Shortly after the middle of the 18th Century, American silver began to take on distinct rococo characteristics, but the inspiration came from England, not France. American Huguenots might still speak French in their family life, but their direct connection with their mother country had been severed.
In England, on the contrary, Huguenot craftsmen gave definite impetus to the trend toward the rococo style which was in full flower there between 1720 and 1760. Being originally from the provinces, however, and of a Puritanic turn of mind, they tended to interpret it in a more restrained manner, which suited the English and their colonists across the Atlantic admirably.
Then, with the years, the rococo vogue passed and the classic designs of the Brothers Adam influenced silver as well as architecture. Again the adaptable Huguenots worked in this manner, fine examples being the John Germon sugar bowl, already mentioned, now in the Garvan Collection at Yale, and the fluted urnshaped sugar bowl and cream pitcher by Paul Revere II.
The chaste Adam style with its classic background very well fitted the temper of the times and appealed to a young nation acutely conscious of its republicanism. The artistic influence of a much earlier republic now expressed itself in architecture, furniture, silver, and other things used by man. Some of Paul Revere’s finest work was done in this style.

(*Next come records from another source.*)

MNXR167363: reaction in the MetaNetX namespace

Reaction: acetyl-CoA (MNXM1104266) + a 1-O-(1Z-alkenyl)-sn-glycero-3-phosphocholine (MNXM1107884) = 1-O-(1Z)-alkenyl-2-acetyl-sn-glycero-3-phosphocholine (MNXM146826) + CoA (MNXM727276)
Not balanced or not checked.

The same reaction in each source database:
- Rhea 37711: a 1-O-(1Z-alkenyl)-sn-glycero-3-phosphocholine + acetyl-CoA = 1-O-(1Z)-alkenyl-2-acetyl-sn-glycero-3-phosphocholine + CoA
geranyl-diphosphate diphosphate-lyase [cyclizing, (-)-camphene-forming]
KEGG reaction R09972

[Equation]
Geranyl diphosphate <=> (-)-Camphene + Diphosphate

[Compounds]
* Diphosphate (C00013, H4P2O7)
* Geranyl diphosphate (C00341, C10H20O7P2)
* (-)-Camphene (C06305, C10H16)

[Substrate-product pairs]
* Geranyl diphosphate / (-)-Camphene (RC02304)

[Pathways]
* Monoterpenoid biosynthesis (map00902)
* Metabolic pathways (map01100)

[Enzymes]
* (-)-camphene synthase (EC 4.2.3.117)

[Orthologs]
* (-)-camphene/tricyclene/(4S)-limonene/myrcene synthase (TPS3, K21925)
* (-)-camphene synthase (AG6, K22208)

[Cross-references]
* RHEA: 25487
References:
[Ziegler 1991] Ziegler, F.D.; Trimble, R.B. Glycoprotein biosynthesis in yeast: purification and characterization of the endoplasmatic reticulum Man9 processing alpha-mannosidase (1991), Glycobiology, 1, 605-614.
[Jelinek-Kelly 1988] Jelinek-Kelly, S.; Herscovics, A. Glycoprotein biosynthesis in Saccharomyces cerevisiae. Purification of the alpha-mannosidase which removes one specific mannose residue from Man9GlcNAc (1988), J. Biol. Chem., 263, 14757-14763.
[Lipari 1994] Lipari, F.; Herscovics, A. Production, purification and characterization of recombinant yeast processing alpha 1,2-mannosidase (1994), Glycobiology, 4, 697-702.
[Lipari 1999] Lipari, F.; Herscovics, A. Calcium Binding to the Class I alpha-1,2-mannosidase from Saccharomyces cerevisiae occurs outside the EF hand motif (1999), Biochemistry, 38, 1111-1118.
[Romero 2000] Romero, P.A.; Vallee, F.; Howell, P.L.; Herscovics, A. Mutation of Arg273 to Leu alters the specificity of the yeast N-glycan processing class I alpha-1,2-mannosidase (2000), J. Biol. Chem., 275, 11071-11074.
[Lipari 1996] Lipari, F.; Herscovics, A. Role of the cysteine residues in the alpha-1,2-mannosidase involved in N-glycan biosynthesis in Saccharomyces cerevisiae. The conserved Cys340 and Cys385 residues form an essential disulfide bond (1996), J. Biol. Chem., 271, 27615-27622.
[Lobsanov 2002] Lobsanov, Y.D.; Vallee, F.; Imberty, A.; Yoshida, T.; Yip, P.; Herscovics, A.; Howell, P.L. Structure of Penicillium citrinum alpha-1,2-mannosidase reveals the basis for differences in specificity of the endoplasmic reticulum and golgi class I enzymes (2002), J. Biol. Chem., 277, 5620-5630.
[Hamagashira 1996] Hamagashira, N.; Oku, H.; Mega, T.; Hase, S. Purification and characterization of hen oviduct alpha 1,2-mannosidase (1996), J. Biochem., 119, 998-1003.
[Yoshida 2001] Yoshida, T.; Kato, Y.; Asada, Y.; Nakajima, T. Filamentous fungus Aspergillus oryzae has two types of alpha-1,2-mannosidases, one of which is a microsomal enzyme that removes a single mannose residue from Man9GlcNAc2 (2001), Glycoconj. J., 17, 745-748.
[Dole 1997] Dole, K.; Lipari, F.; Herscovics, A.; Howell, P.L. Crystallization and preliminary X-ray analysis of the class 1 alpha 1,2-mannosidase from Saccharomyces cerevisiae (1997), J. Struct. Biol., 120, 69-72.
[Bieberich E.;Treml K.;Volker C.;Rolfs A.;Kalz-Fuller B.;Bause E 1997] Bieberich E.;Treml K.;Volker C.;Rolfs A.;Kalz-Fuller B.;Bause E Man9-mannosidase from pig liver is a type-II membrane protein that resides in the endoplasmic reticulum. cDNA cloning and expression of the enzyme in COS 1 cells (1997), Eur. J. Biochem., 246, 681-689.
[Hosokawa 2007] Hosokawa, N.; You, Z.; Tremblay, L.O.; Nagata, K.; Herscovics, A. Stimulation of ERAD of misfolded null Hong Kong alpha1-antitrypsin by Golgi alpha1,2-mannosidases (2007), Biochem. Biophys. Res. Commun., 362, 626-632.
[Mulakala 2007] Mulakala, C.; Nerinckx, W.; Reilly, P.J. The fate of beta-D-mannopyranose after its formation by endoplasmic reticulum alpha-(1-->2)-mannosidase I catalysis (2007), Carbohydr. Res., 342, 163-169.
[Mast 2006] Mast, S.W.; Moremen, K.W. Family 47 alpha-mannosidases in N-glycan processing (2006), Methods Enzymol., 415, 31-46.
[Avezov 2008] Avezov, E.; Frenkel, Z.; Ehrlich, M.; Herscovics, A.; Lederkremer, G.Z. Endoplasmic reticulum (ER) mannosidase I is compartmentalized and required for N-glycan trimming to Man5-6GlcNAc2 in glycoprotein ER-associated degradation (2008), Mol. Biol. Cell, 19, 216-225.
[Mora-Montes 2008c] Mora-Montes, H.M.; Bader, O.; Lopez-Romero, E.; Zinker, S.; Ponce-Noyola, P.; Hube, B.; Gow, N.A.; Flores-Carreon, A. Kex2 protease converts the endoplasmic reticulum alpha1,2-mannosidase of Candida albicans into a soluble cytosolic form (2008), Microbiology, 154, 3782-3794.
[Mora-Montes 2010] Mora-Montes, H.M.; Robledo-Ortiz, C.I.; Gonzalez-Sanchez, L.C.; Lopez-Esparza, A.; Lopez-Romero, E.; Flores-Carreon, A. Purification and biochemical characterisation of endoplasmic reticulum alpha1,2-mannosidase from Sporothrix schenckii (2010), Mem. Inst. Oswaldo Cruz, 105, 79-85.
[Liebminger 2009] Liebminger, E.; Huettner, S.; Vavra, U.; Fischl, R.; Schoberer, J.; Grass, J.; Blaukopf, C.; Seifert, G.J.; Altmann, F.; Mach, L.; Strasser, R. Class I alpha-mannosidases are required for N-glycan processing and root development in Arabidopsis thaliana (2009), Plant Cell, 21, 3850-3867 .
[Vallee 2000] Vallee, F.; Lipari, F.; Yip, P.; Sleno, B.; Herscovics, A.; Howell, P.L. Crystal structure of a class I alpha1,2-mannosidase involved in N-glycan processing and endoplasmic reticulum quality control (2000), EMBO J., 19, 581-588 .
[Hosokawa 2009] Hosokawa, N.; Kamiya, Y.; Kamiya, D.; Kato, K.; Nagata, K. Human OS-9, a lectin required for glycoprotein ERAD, recognizes mannose-trimmed N-glycans (2009), J. Biol. Chem., 284, 17061-17068 .
Molybdenum
Organism: Homo sapiens
Source: UniProt keyword, keyword

Members (6):
- AOX1, GPHN, MTARC1, MTARC2, SUOX, XDH
# (4aS,10bR)-Noroxomaritidine <=> Maritinamine
KEGG reaction R11758

Equation
(4aS,10bR)-Noroxomaritidine <=> Maritinamine

Compounds
(4aS,10bR)-Noroxomaritidine (C21405)
Maritinamine (C21639, C16H21NO3)

Pathways
Isoquinoline alkaloid biosynthesis (map00950)

Comment
unclear reaction

Cross-references
RHEA: 63199
CRIPTO3
Organism: Homo sapiens
Identifier: P51864
Protein name: Protein CRIPTO3

Regulation collected from pathway and interaction resources:
- Signalling regulators without a cited paper, each inhibits CRIPTO3: CTBP1 [Wang]

Intercellular roles and location: ecm, ligand, plasma membrane, receptor, transmembrane, transmembrane predicted
N-terminal L-(Asp/Glu)3-[protein] + acetyl-CoA = N-terminal N-acetyl-L-(Asp/Glu)3-[protein] + CoA + H(+)
Rhea reaction RHEA:57320

Left side:
- N-terminal L-(Asp/Glu)3-[protein]: GENERIC:14867; reactive part N-terminal L-(Asp/Glu)3 residue (CHEBI:141607)
- acetyl-CoA [acetyl-CoA(4−)]: CHEBI:57288; formula C23H34N7O17P3S, charge -4; SMILES CC(=O)SCCNC(=O)CCNC(=O)[C@H](O)C(C)(C)COP(=O)([O-])OP(=O)([O-])OC[C@H]1O[C@@H](n2cnc3c(N)ncnc32)[C@H](O)[C@@H]1OP(=O)([O-])[O-]
Right side:
- N-terminal N-acetyl-L-(Asp/Glu)3-[protein]: GENERIC:14868; reactive part N-terminal N-acetyl-L-(Asp/Glu)3 residue (CHEBI:141608)
- CoA [coenzyme A(4−)]: CHEBI:57287; formula C21H32N7O16P3S, charge -4; SMILES CC(C)(COP(=O)([O-])OP(=O)([O-])OC[C@H]1O[C@@H](n2cnc3c(N)ncnc32)[C@H](O)[C@@H]1OP(=O)([O-])[O-])[C@@H](O)C(=O)NCCC(=O)NCCS
- H(+) [hydron]: CHEBI:15378; formula H, charge 1; SMILES [H+]
Reaction SMILES (left to right): *C(=O)[C@H](*)NC(=O)[C@H](*)NC(=O)[C@H](*)[NH3+].CC(=O)SCCNC(=O)CCNC(=O)[C@H](O)C(C)(C)COP(=O)([O-])OP(=O)([O-])OC[C@H]1O[C@@H](N2C=NC3=C2N=CN=C3N)[C@H](O)[C@@H]1OP(=O)([O-])[O-]>>*C(=O)[C@H](*)NC(=O)[C@H](*)NC(=O)[C@H](*)NC(C)=O.CC(C)(COP(=O)([O-])OP(=O)([O-])OC[C@H]1O[C@@H](N2C=NC3=C2N=CN=C3N)[C@H](O)[C@@H]1OP(=O)([O-])[O-])[C@@H](O)C(=O)NCCC(=O)NCCS.[H+]
Status: approved, chemically balanced.
Gene Ontology function: GO:0004596 protein-N-terminal amino-acid acetyltransferase activity
Specific form of: an N-terminal L-alpha-aminoacyl-[protein] + acetyl-CoA = N-terminal N(alpha)-acetyl-L-alpha-aminoacyl-[protein] + CoA + H(+) (RHEA:21028)
General form of 2 reaction(s):
- N-terminal L-glutamyl-L-glutamyl-L-glutamyl-[protein] + acetyl-CoA = N-terminal N-acetyl-L-glutamyl-L-glutamyl-L-glutamyl-[protein] + CoA + H(+) (RHEA:57324)
- N-terminal L-aspartyl-L-aspartyl-L-aspartyl-[protein] + acetyl-CoA = N-terminal N-acetyl-L-aspartyl-L-aspartyl-L-aspartyl-[protein] + CoA + H(+) (RHEA:57328)

Literature: PMID:29581253, PMID:29581307
Increased, Intracellular Calcium overload leads to Endoplasmic reticulum stress
Key event relationship 2710, AOP-Wiki
Upstream event: Increased, Intracellular Calcium overload
Downstream event: Endoplasmic reticulum stress

Part of:
- Calcium overload in dopaminergic neurons of the substantia nigra leading to parkinsonian motor deficits (AOP 464)
Candidate Homo sapiens genes, from OCR of the figure and alias matching: PLCD4, PLCZ1, PLCG2, PLCE1, PLCG1, PLCB4, ATP2A1, PLCB2, PLCD1, PLCB3, PLCB1, ATP2A3, ATP2A2, PLCD3, KCNQ3, KCNQ2

Caption: A schematic diagram of the IP3 cytoplasmic Ca2+ branch of the PLC-mediated GqPCR signaling pathway studied in Dickson et al. (2013) (modified from Fig. 5 A in Falkenburger et al., 2013). Elements highlighted in green were monitored in experiments described in Dickson et al. (2013), and those in gray are not directly described in Dickson et al. (2013).
Paper: A mechanism for different receptors coupled to the same G protein to generate different responses mediated by different second messengers. Don-On Daniel Mak. J Gen Physiol. 2013 Jun;141(6):751-751. PMC3664698, F1
Pathway figure: Schematic diagram of the IP3 cytoplasmic Ca2+ branch of the PLC-mediated GqPCR signaling pathway studied in Dickson et al
MAPKAPK2 (MAP kinase-activated protein kinase 2) inhibits (majority of sources) or activates HSPB1 [ACSN, BioGRID, Cui2007, HINT, HPRD, HPRD-phos, Lit-BM-17, PhosphoPoint, PhosphoSite, REACH, RLIMS-P, SIGNOR, SPIKE, Sparser, Wang, dbPTM, iPTMnet, phosphoELM; PMID 10978313, 11274345, 11844797, 21131586, 10383393, 11042204, 11839738, 12740362, 12829704, 14499342, 14688255, 15850461, 17170118, 18326031, 21575178, 26616734, 8774846, 8995385, 1332886, 16565220, 16964243, 17924679, 18088087, 18212344, 18578522, 18669648, 18691976, 18707149, 18767875, 19007248, 19415658, 19562805, 19651622, 19664994, 19664995, 19691289, 20058876, 20068231, 20166139, 20230923, 7799959, 11383510, 12096113, 15302935, 15728188, 16097034, 17081983, 1730670, 93076920, 25241761, 12367505, 14612593, 15581903, 15682460, 16840785, 16840786, 17697330, 18477563, 18720982, 18950704, 19597476, 20044836, 20886841, 21245386, 21357508, 21423207, 21989268, 23950959, 24421331, 25675293, 25728673, 26887051, 32570757, 34477462, 34516752, 34851698, 14717697, 17576778, 20626350, 23112078, 25048900, 25257914, 28460458, 28850076, 29330367, 33987205, 8307152, 12377770, 15976317, 18187866, 19166925, 19369195, 19413330]
MAPKAPK3 (MAP kinase-activated protein kinase 3) activates HSPB1 [ACSN, Cui2007, HINT, HPRD, HPRD-phos, KEGG, Lit-BM-17, PhosphoPoint, PhosphoSite, REACH, RLIMS-P, SIGNOR, SPIKE, Sparser, Wang, dbPTM, iPTMnet, phosphoELM; PMID 10978313, 11274345, 21575178, 8774846, 1332886, 16565220, 16964243, 17924679, 18088087, 18212344, 18578522, 18669648, 18691976, 18707149, 18767875, 19007248, 19415658, 19562805, 19651622, 19664994, 19664995, 19691289, 20058876, 20068231, 20166139, 20230923, 25241761, 34516752, 18266962, 10383393, 17081983]
PRKD1 (Serine/threonine-protein kinase D1) activates HSPB1 [HINT, HPRD, InnateDB, PhosphoSite, REACH, RLIMS-P, SPIKE, Sparser, iPTMnet, phosphoELM; PMID 15728188, 18440775, 11912188, 12740362, 14749215, 15249501, 1730670, 18510930, 24816797, 25189701, 25525152, 33477989, 34498800, 18720982, 19767773, 20621068, 22357851, 24323422, 25747583, 28361035, 33557752]
RPS6KB2 (Ribosomal protein S6 kinase beta-2) acts on HSPB1 [HPRD, PhosphoNetworks, PhosphoPoint, PhosphoSite, iPTMnet, phosphoELM; PMID 10383393, 11383510, 12096113, 1332886, 15302935, 15728188, 16097034, 16565220, 16964243, 17081983, 1730670, 18088087, 7799959, 93076920]
PKD1 (Polycystin-1) acts on HSPB1 [Adhesome, HPRD, PhosphoSite, REACH, Sparser, iPTMnet, phosphoELM; PMID 15728188, 1332886, 15302935, 16097034, 16565220, 16964243, 17081983, 1730670, 18088087, 7799959, 93076920, 28361035]
MAPKAPK5 (MAP kinase-activated protein kinase 5) activates HSPB1 [ACSN, BioGRID, Cui2007, HINT, HPRD, KEGG, NCI-PID, PhosphoPoint, REACH, RLIMS-P, Reactome, Sparser, Wang, iPTMnet; PMID 10978313, 11274345, 9628874, 19166925, 21575178, 22983196, 24309468, 28460458]
AKT1 (RAC-alpha serine/threonine-protein kinase) inhibits HSPB1 [Adhesome, HINT, HPRD, Lit-BM-17, PhosphoSite, REACH, SIGNOR, Sparser, iPTMnet, phosphoELM; PMID 11042204, 12740362, 17510053, 23397142, 19593530, 22983196]
PRKG1 (cGMP-dependent protein kinase 1) inhibits HSPB1 [HPRD, NetworKIN, PhosphoSite, RLIMS-P, SIGNOR, iPTMnet, phosphoELM; PMID 17570479, 17351657, 21131586, 33524056, 11383510, 19593530]
HSPB8 (Heat shock protein beta-8) acts on HSPB1 [BioGRID, HINT, HPRD, Lit-BM-17, PhosphoPoint, SPIKE; PMID 15122253, 11342557, 14594798, 17145710]
PRKCD (Protein kinase C delta type) inhibits HSPB1 [BioGRID, REACH, SIGNOR, Sparser, iPTMnet; PMID 15731106, 21492875, 22974980]
AR (Androgen receptor) activates HSPB1 [NetPath, SPIKE, Wang; PMID 17974989, 19767773]
NTS (Neurotensin/neuromedin N) activates HSPB1 [REACH, Sparser, Wang; PMID 17570131, 28577984]
RPS6KA3 (Ribosomal protein S6 kinase alpha-3) acts on HSPB1 [NetworKIN, REACH, Sparser, iPTMnet; PMID 17570479, 27041561]
AKT2 (RAC-beta serine/threonine-protein kinase) inhibits HSPB1 [SIGNOR, iPTMnet; PMID 19593530]
AKT3 (RAC-gamma serine/threonine-protein kinase) inhibits HSPB1 [SIGNOR, iPTMnet; PMID 19593530]
AVP (Vasopressin-neurophysin 2-copeptin) activates HSPB1 [REACH, RLIMS-P, Sparser, Wang; PMID 15258903]
PPP2CA (Serine/threonine-protein phosphatase 2A catalytic subunit alpha isoform) acts on HSPB1 [DEPOD; PMID 7510704]
PPP2CB (Serine/threonine-protein phosphatase 2A catalytic subunit beta isoform) acts on HSPB1 [DEPOD; PMID 7510704]
PPP3CA (Protein phosphatase 3 catalytic subunit alpha) acts on HSPB1 [DEPOD; PMID 7510704]
PPP3CB (Serine/threonine-protein phosphatase 2B catalytic subunit beta isoform) acts on HSPB1 [DEPOD; PMID 7510704]
PPP3CC (Serine/threonine-protein phosphatase 2B catalytic subunit gamma isoform) acts on HSPB1 [DEPOD; PMID 7510704]
PRKG2 (cGMP-dependent protein kinase 2) inhibits HSPB1 [SIGNOR, iPTMnet; PMID 19593530]
PSIP1 (PC4 and SFRS1-interacting protein) activates HSPB1 [SPIKE; PMID 11350077]
RPS6KB1 (Ribosomal protein S6 kinase beta-1) inhibits HSPB1 [SIGNOR, iPTMnet; PMID 19593530]
Signalling regulators without a cited paper, each acts on HSPB1: ATM [SPIKE]; PRKACA [HPRD, PhosphoSite, iPTMnet, phosphoELM]
Signalling regulators without a cited paper, each activates HSPB1: ESR1, MAPK1, MAPK11 [Wang]; MAP2K2 [Cui2007, Wang]; MAPK14 [KEGG, PhosphoSite, Wang, iPTMnet]; NEK3, TBK1 [PhosphoNetworks, Wang]
Signalling regulators without a cited paper, each inhibits HSPB1: HSPB6, SNCA [Wang]
ESR1 (Estrogen receptor) induces transcription of HSPB1 [ENCODE-proximal, ExTRI, PAZAR, ReMap, RegNetwork, TRED, TRRUST, DoRothEA confidence A; PMID 10960840, 11174852, 15833836, 8923463]
Possible Homo sapiens genes, matched automatically to the figure's text: TRNT1, SKP1, CLOCK, RBPJ, TNFSF14, CEBPZ

Caption: Complex regulatory network of cold acclimation, including key components. (A) Light signalling; (B) Circadian regulation; (C) Photoperiodic regulation. Indicates cold acclimation pathway in which HY5 regulates the expression of anthocyanin pathway genes through by Z-box/LTRE to control photo-oxidative stress generated by low temperature. → Indicates cold acclimation pathway in which phytochromes negatively regulates the expression of CBF regulon under high red/far red light condition. Indicates circadian clock-regulated cold acclimation pathway in which CCA1 showed selfregulation activity through alternate splicing event in response to cold and it can form heterodimers with LHY to bind directly to promoter region of CBF genes. Indicates influence of circadian clock over light and photoperiod mediated cold acclimation pathway which is unclear. Indicates photoperiod involvement in cold acclimation pathway which is regulated by the PHY B and the activity of PIF4/7 in response to SD and LD which can repress the CBF expression under LD by direct binding to promoter region. / Width of arrow indicates the expression levels of CBF genes in response to photoperiod. (For detailed explanation please see the text).
Paper: The Influence of Light Quality, Circadian Rhythm, and Photoperiod on the CBF-Mediated Freezing Tolerance. Punyakishore Maibam, et al. Int J Mol Sci. 2013 Jun;14(6):11527-11543. PMC3709746, F1
Pathway figure: Complex regulatory network of cold acclimation, including key components
Type: chemical
Organism: Homo sapiens

Targets:
- [this chemical] down-regulates FLT1 by chemical inhibition. Other
- [this chemical] down-regulates FLT4 by chemical inhibition. Other
- [this chemical] down-regulates KDR by chemical inhibition. Other
- [this chemical] down-regulates MET by chemical inhibition. Other
- [this chemical] down-regulates MST1R by chemical inhibition. Other
- [this chemical] down-regulates TEK by chemical inhibition. Other

Regulator: N-[[3-fluoro-4-[[2-(1-methyl-4-imidazolyl)-7-thieno[3,2-b]pyridinyl]oxy]anilino]-sulfanylidenemethyl]-2-phenylacetamide
Identifier: CHEBI:91393
MNXR201471: reaction in the MetaNetX namespace

Reaction: UDP + 3-O-(beta-D-glucosyl-(1->3)-alpha-L-fucosyl)-L-seryl-[protein] = UDP-alpha-D-glucose + 3-O-(alpha-L-fucosyl)-L-seryl-[protein]
Not balanced or not checked.

The same reaction in each source database:
- Rhea 70543: 3-O-(alpha-L-fucosyl)-L-seryl-[protein] + UDP-alpha-D-glucose = 3-O-(beta-D-glucosyl-(1->3)-alpha-L-fucosyl)-L-seryl-[protein] + UDP + H(+)
Curated chemical-gene interactions, Comparative Toxicogenomics Database
Organism: Mus musculus

The compound results in increased expression of mRNA:
- Alkbh5, Fto, Mettl14, Wtap, Ythdf2 (PMID 38157273)

The compound results in increased expression of protein:
- Mettl3, Wtap (PMID 38157273)

The compound results in increased methylation of 3' UTR:
- Eif2ak2 (PMID 38157273)

The compound results in decreased expression of protein:
- Ly6c1 (PMID 38157273)

Effects on cell and tissue processes:
- the compound results in increased mRNA methylation, in Macrophages, Cell Line (PMID 38157273)

Compound: 2,4,6-trichlorophenol (MeSH C024564)
MNXR167288: reaction in the MetaNetX namespace

Reaction: AH2 (MNXM1105763) + NH4(+) (MNXM729302) + 3-methyl-2-oxobutanoate (MNXM732866) = A (MNXM35) + D-valine (MNXM8512) + H2O (WATER)
Not balanced or not checked.

The same reaction in each source database:
- Rhea 37219: D-valine + A + H2O = 3-methyl-2-oxobutanoate + AH2 + NH4(+)
Two signaling pathways that Fish oil and Forskolin involved23–25
Exploration and practice of potential association prediction between diseases and drugs based on Swanson framework and bioinformatics. Yanhua Lv, et al. Sci Rep. 2024;14(NA). PMC11604654, F4

Two signaling pathways that Fish oil and Forskolin involved23–25.The red and green colors in the figure represent the positions of upregulated and downregulated differentially expressed genes, respectively. The darker the color, the stronger the expression.a The ovarian steroidogenesis pathway that Fish oil involved. b The MAPK signaling pathway that Forskolin involved

Candidate Homo sapiens genes, from OCR of the figure and alias matching: MT-CO2, INSR, STAR, LDLR, CYP19A1, FSHR, BMP15, BMP6
Pathway figure: Proposed model of ChemoRx-induced effects on PAF-R-dependent gemcitabine-induced MVP release
Paper: Gemcitabine Induces Microvesicle Particle Release in a Platelet-Activating Factor-Receptor-Dependent Manner via Modulation of the MAPK Pathway in Pancreatic Cancer Cells. Anita Thyagarajan, et al. Int J Mol Sci. 2019 Jan;20(1):32. PMC6337552, F7
Candidate Homo sapiens genes, from OCR of the figure and alias matching: MAPK12, MAPK10, MAPK13, MAPK11, MAPK8, MAPK3, MAPK14, MVP, MAPK1, MAPK9, GPR135

Caption: Proposed model of ChemoRx-induced effects on PAF-R-dependent gemcitabine-induced MVP release. The sign denotes inhibition.
# SmcR regulon

Organism: Vibrio vulnificus YJ016
Source: CollecTF

Activated targets (1):
- VVA1465: site AAGAAAAAGCACAATTTTAT at NC_005140.1:1611949-1611968, ChIP-PCR, DNA-array expression analysis, EMSA, Motif-discovery, qRT-PCR [RNA], Site directed mutagenesis, PMID 20110369

Regulator gene: Q7MHU7
2-deoxy-D-ribose 1-phosphate degradation in Haloquadratum walsbyi (strain DSM 16790 / HBSQ001)

Class: Carbohydrate degradation

Sub-pathway: D-glyceraldehyde 3-phosphate and acetaldehyde from 2-deoxy-alpha-D-ribose 1-phosphate
Step 2 of 2: Deoxyribose-phosphate aldolase, gene deoC (HQ_3205A), UniProt Q18FF3, EC 4.1.2.4
  2-deoxy-D-ribose 5-phosphate = D-glyceraldehyde 3-phosphate + acetaldehyde [RHEA:12821]
  Location: Cytoplasm
  Evidence for the pathway: by sequence model
Organism: Streptococcus pneumoniae (strain ATCC 700669 / Spain 23F-1)

Sub-pathway: D-glyceraldehyde 3-phosphate and glycerone phosphate from D-glucose
Step 3 of 4: ATP-dependent 6-phosphofructokinase, gene pfkA (SPN23F08180), UniProt B8ZNU0, EC 2.7.1.11
  beta-D-fructose 6-phosphate + ATP = beta-D-fructose 1,6-bisphosphate + ADP + H(+) [RHEA:16109]
  Cofactors: Mg(2+)
  Regulation: Allosterically activated by ADP and other diphosphonucleosides, and allosterically inhibited by phosphoenolpyruvate.
  Location: Cytoplasm
  Evidence for the pathway: by sequence model

Sub-pathway: pyruvate from D-glyceraldehyde 3-phosphate
Step 2 of 5: Phosphoglycerate kinase, gene pgk (SPN23F04530), UniProt B8ZLX5, EC 2.7.2.3
  (2R)-3-phosphoglycerate + ATP = (2R)-3-phospho-glyceroyl phosphate + ADP [RHEA:14801]
  Location: Cytoplasm
  Evidence for the pathway: by sequence model
Step 3 of 5: 2,3-bisphosphoglycerate-dependent phosphoglycerate mutase, gene gpmA (SPN23F16570), UniProt B8ZM52, EC 5.4.2.11
  (2R)-2-phosphoglycerate = (2R)-3-phosphoglycerate [RHEA:15901]
  Function: Catalyzes the interconversion of 2-phosphoglycerate and 3-phosphoglycerate.
  Evidence for the pathway: by sequence model
Step 4 of 5: Enolase, gene eno (SPN23F10490), UniProt B8ZPW9, EC 4.2.1.11
  (2R)-2-phosphoglycerate = phosphoenolpyruvate + H2O [RHEA:10164]
  Cofactors: Mg(2+)
  Location: Cytoplasm. Secreted. Cell surface
  Function: Catalyzes the reversible conversion of 2-phosphoglycerate (2-PG) into phosphoenolpyruvate (PEP). It is essential for the degradation of carbohydrates via glycolysis.
  Evidence for the pathway: by sequence model

Pathway: glycolysis (carbohydrate degradation) in Streptococcus pneumoniae (strain ATCC 700669 / Spain 23F-1).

In addition to the sugar bowl and cream pitcher illustrated, three examples of his work during this period may be seen at the current exhibition at the Museum of Fine Arts, Yale University. They are a tea set made in 1799 and loaned by the Boston Museum of Fine Arts; a tray made in 1795 and bearing the initials in script in an engraved oval, E D, which were for Elias Derby, Salem merchant prince; and an urn; dated 1800, loaned by the Massachusetts Historical Society.
Not so well known but nowise lacking in craftsmanship was his contemporary Abraham Du Bois, who worked in Philadelphia from 1777 on and also made silver in the classic manner as evidenced by the tea set shown on the cover of this issue. Also of this period was Elias Pelletreau most of whose long life was spent on Long Island.
The turn of the 19th Century found a number of silversmiths of known Huguenot ancestry working in America, but most of them had become so completely assimilated that they were far more American than French. Further, by the last decade of the 18th Century, another French migration had begun-but that is another story, and not to be confused with that of the Huguenot silversmiths.